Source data
-- -- --

withanone
Mus musculus, Comparative Toxicogenomics Database, MeSH C560597

Interactions in context:
- withanone inhibits the reaction [Scopolamine results in decreased expression of GFAP protein] (PMID 22096544)
Organism: Brucella abortus biovar 1 (strain 9-941)

Sub-pathway: O-acetyl-L-homoserine from L-homoserine
Step 1 of 1: Homoserine O-acetyltransferase, gene metAA (BruAb2_0737), UniProt Q577P3, EC 2.3.1.31
  L-homoserine + acetyl-CoA = O-acetyl-L-homoserine + CoA [RHEA:13701]
  Location: Cytoplasm
  Function: Transfers an acetyl group from acetyl-CoA to L-homoserine, forming acetyl-L-homoserine.
  Evidence for the pathway: by sequence model

Pathway: L-methionine biosynthesis via de novo pathway (amino-acid biosynthesis) in Brucella abortus biovar 1 (strain 9-941).
Pathway: glycine biosynthesis
Organism: Streptococcus pyogenes serotype M4 (strain MGAS10750)

Class: Amino-acid biosynthesis

Sub-pathway: glycine from L-serine
Step 1 of 1: Serine hydroxymethyltransferase, gene glyA (MGAS10750_Spy1016), UniProt Q1J6L7, EC 2.1.2.1
  (6R)-5,10-methylene-5,6,7,8-tetrahydrofolate + glycine + H2O = (6S)-5,6,7,8-tetrahydrofolate + L-serine [RHEA:15481]
  Cofactors: pyridoxal 5'-phosphate
  Location: Cytoplasm
  Function: Catalyzes the reversible interconversion of serine and glycine with tetrahydrofolate (THF) serving as the one-carbon carrier. This reaction serves as the major source of one-carbon groups required for the biosynthesis of purines, thymidylate, methionine, and other important biomolecules. Also exhibits THF-independent aldolase activity toward beta-hydroxyamino acids, producing glycine and aldehydes, via a retro-aldol mechanism.
  Evidence for the pathway: by sequence model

-- -- --

▶ _What to do_: Your task is to copy each line of the entries that includes the word "tetrahydrofolate".

▶ _Task answer_:
  (6R)-5,10-methylene-5,6,7,8-tetrahydrofolate + glycine + H2O = (6S)-5,6,7,8-tetrahydrofolate + L-serine [RHEA:15481]
  Function: Catalyzes the reversible interconversion of serine and glycine with tetrahydrofolate (THF) serving as the one-carbon carrier. This reaction serves as the major source of one-carbon groups required for the biosynthesis of purines, thymidylate, methionine, and other important biomolecules. Also exhibits THF-independent aldolase activity toward beta-hydroxyamino acids, producing glycine and aldehydes, via a retro-aldol mechanism.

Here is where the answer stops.